> **Task instructions**
Filter the records for "regulated" and keep each line that has it.

■ ■ ■ ■ ■

Gene set: ROS1 knockdown 96h MCF7
Species: Homo sapiens
Database: Enrichr library L1000 Kinase and GPCR Perturbations
Set type: genes differentially expressed after knockdown, knockout, mutation or overexpression of the named gene
Resource: https://clue.io/

Up-regulated or higher (300):
ABCB9, ABCD4, ACTL7A, ACVR2A, ADAM30, ADAM7, ADARB1, ADGRE3, ADRA1A, AGFG2, AGTR2, AKAP3, ANKMY1, AP4E1, ARHGEF2, ARPIN, ASH1L, ASIC3, ATP1B4, ATP2B3, ATXN3L, AVPR1A, BEST1, BLTP1, BMS1,
BTRC, C13ORF41, C1orf35, C3orf36, CABP2, CACNA1G, CACNG5, CAPN10, CARD14, CARF, CCDC33, CDADC1, CDH15, CDH20, CDK20, CDKL1, CDKN2D, CEP162, CEP164, CHRNA4, CLDN14, CNNM2, CRHR1, CRISP1, CRYBA2,
CRYBB3, CT62, DCAF1, DDX4, DKKL1, DLG4, DMPK, DOCK5, DOHH, DVL2, EDDM3A, EEF1G, EML2, EMX1, ESS2, ETV2, EXOSC1, FAM53C, FBXO4, FBXW10B, FFAR3, FLJ13224, FLJ20712, FOXB1, FSCN2,
FSTL4, FTH1, FXR2, GAB1, GALNT8, GBX1, GCC1, GCDH, GIPR, GLRA1, GNAT1, GOLGA8G, GPR107, GPR135, GPR31, GPX5, GSC2, GSG1, GUCA1B, GUCY2F, HAPLN2, HCN4, HGC6.3, HLA-DRB4, HMGXB3,
HMHB1, HMX1, HNRNPA3P1, HOXD12, HPSE2, HRH4, IFNW1, IFT140, IGH, IL12B, INHA, INPP4A, INSL5, INSL6, IRGQ, IZUMO4, JAK3, KCNJ9, KCNV2, KCTD17, KDM4A, KIAA0319, KIR2DL4, KISS1, KLHL35,
KPNA5, KRT8, KRT84, KRTAP4-7, KSR1, L3MBTL1, LCOR, LOC100129648, LOC100131532, LOC100131825, LOC100134713, LOC220077, LOC440792, LOC646934, MAGEC2, MAGEC3, MAML1, MAP1A, MAP2K7, MAP3K7, MAPK8IP1, MAU2, MC3R, MCF2, MFAP3L,
MGAT3, MGAT5, MIP, MIR622, MLLT10, MMP15, MOS, MPIG6B, MSH4, MTMR10, MYL10, NCR1, NDUFAF5, NECTIN1, NEUROD4, NFIX, NIPAL3, NOL10, NPHP4, NPY4R, NR2C2, NR5A1, NSFL1C, OCRL, OPN1SW,
OR10H2, OR2F2, OR2J2, OR3A3, OR7A10, OR7E19P, P2RX2, PAX3, PAX4, PBRM1, PCDHA2, PCDHGA11, PCDHGA9, PDE6A, PDIA2, PDX1, PDZD7, PGK2, PHF24, PIGQ, PLSCR2, PMFBP1, PNLIPRP2, POLR1D, POLR2A,
POU3F4, PPARA, PPIL6, PRDM5, PRDM9, PRKACG, PRMT2IP, PRO2964, PRRG3, PSORS1C1, PURG, PVR, PVT1, PWP2, PYY, RAD21L1, RAX, RBM19, RBMXL2, RBMY2FP, RCVRN, RECQL5, RNASEL, RPGRIP1, RPL18,
RPL3, RPL7, RPS15A, S1PR2, SAA3P, SAFB, SCAND2P, SCN2B, SCRT1, SEC61A2, SEMA3D, SEMA7A, SH2B1, SH3PXD2A, SHCBP1L, SIGLEC8, SLC12A3, SLC2A8, SLC66A3, SMG6, SMG7-AS1, SNTG2, SP3P, SPACA1, SPAM1,
SPANXC, SPATA31C2, SPHK2, SPIN2A, SRC, SRPK2, SSTR3, SSX3, ST3GAL4, STUB1, SULT1A2, TACR1, TAS2R4, TBC1D29P, TEAD3, TEX13A, TEX28, TLL2, TMPRSS5, TNP2, TOP3A, TRAF3, TRAPPC14, TRDMT1, TRPC5,
TRPV5, TSKS, TUBB7P, TULP1, TUSC2, UBC, UBE2I, UBOX5, UCP1, URB1, USP27X, USP29, UTY, ZBTB22, ZFY, ZIC4, ZNF134, ZNF137P, ZNF174, ZNF263, ZNF324, ZNF460, ZNF549, ZP2, ZPR1P1

Down-regulated or lower (300):
SOX30, MYCN, KIF25, FASTKD2, DNAJC9, MADCAM1, MECOM, AKIRIN2-AS1, MAPK13, PATZ1, KRT9, SERPINB13, CEP41, CFAP70, RPL29, PRDM10, ARL3, VENTXP1, PARVB, RPL17, PCMT1, LRIT1, SREBF2, ADCY10, TARBP2,
PNPLA4, ALG5, PPP3CB, NHLH2, NCR3, PTBP3, UQCC1, KIF16B, HTR4, LOC100128640, SLC17A1, IFNA17, TRMO, PHC3, MXD3, ASIC2, ATXN3, BPHL, RIC8B, SLC7A1, NPPB, ZNF362, SPRYD7, PHAF1, MLNR,
SYNPO, UBE2D4, RNF185, RARS2, SAMM50, ZSCAN26, NUDT7, RPL13A, RPL24, ZNF3, RPS2P45, OR52A1, RITA1, USH2A, DR1, TAS2R7, ESRRA, NIF3L1, NDST2, GABRG3, ITFG2, ZSCAN5A, LARGE1, ARSF, BLTP3B,
RUNDC3A, ACTG1, DSTNP2, ZNF355P, SLC38A12, MAGOH2P, EHHADH, SLC35F6, ELAC1, SLC28A3, CIITA, TRADD, CLPP, OR1E1, CUBN, CHMP4A, TMUB2, ZNF41, SNX29, PKM, RNF39, MRE11, ALOXE3, PSG1, SLC14A2,
GTF3A, BBS10, GJA9, SCIN, LOC729799, NAA35, MYT1, DYM, IL2, ENDOU, SDHB, MAPKAPK5-AS1, TBC1D22A, ST8SIA2, NKAIN1, TPT1P8, ISCA1, RB1, PRORP, GAD2, ELP6, MYO7B, EEF1B2, WNT16, GPLD1,
SLC5A12, VPS9D1, CARD10, MIA2, BUB1, LOC1720, DMC1, PPIF, FAM224A, L2HGDH, DUSP11, NKX6-1, H3-4, RPS16, MMP24, ADAMTS20, RIF1, EHMT1, PSIP1, MFNG, KIAA0408, CCDC30, ORC5, RIPPLY3, CLTA,
VPS45, MAGI1, ZBTB7C, SH2D3A, TRPC3, DCLK2, FAM120A, RPS3A, TUBA1A, POLR3F, OR2B6, NDUFS3, LOC145678, MIPEP, SLC25A16, IFNA4, SRRD, OR2C1, GDNF, DUS4L, PDPR, CDK13, TMEM106B, FAM186A, TM9SF1,
GTF3C3, SMAD4, HAT1, GPR75, PCDHA9, TCN2, BCL2L10, HOXA3, BFSP1, OR12D2, LENEP, KLK15, TAL1, LRRN2, MBNL1, ARPP19, BTNL2, CCDC144A, SPDEF, ZNF16, VAMP5, USP49, IARS2, S1PR1, COX5B,
GRK2, DTNB, CNTN6, CABP5, RGSL1, NCBP1, SLC5A4, PLAC4, THOC5, BTBD7, SLC2A11, CMKLR2, SEMA6D, MMP20, VEZT, AP1B1, ATP8B3, ZNF257, TUB, KCNK7, ITGB1BP1, AOC4P, UTS2, IL3, NDUFB8,
NOCT, ZNF208, COX4I1, MRPS16, SLC67A2, GAL3ST1, GSN-AS1, FGF3, SPINT3, ONECUT1, CPLANE1, RBMS2, LOC100505960, RPS21, AP4S1, RGS10, P2RY1, KLF8, IL17A, POLD2, H2AC4, LEMD3, CCKAR, CHAT, EXOSC8,
DOK2, FGFR1, COX6B1, PRO2012, CDKL2, ASS1, LOC647070, STX17, LZTS3, GHRH, ADGRV1, PROP1, ADAMTSL4, OR7C2, POLR2I, ZMYM2, FRMD8, NPR2, KLK13, IFNA2, TPI1, EPM2A, MTCL2, PAWR, PCDH11Y,
NOD2, AFG2B, MGC13053, FOCAD, HOXB8, IL4, ATR, LRRC37BP1, WNT6, TRNAU1AP, RFX3, IL5RA, NOL4, EXOC3, RPL34, TGM5, SIRPB1, ATP6V0A2, ASNSD1, INVS, TTC39A, MASP1, CSNK1G1, ZNF484, SLC33A1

■ ■ ■ ■ ■

> **Exercise answer**
Up-regulated or higher (300):
Down-regulated or lower (300):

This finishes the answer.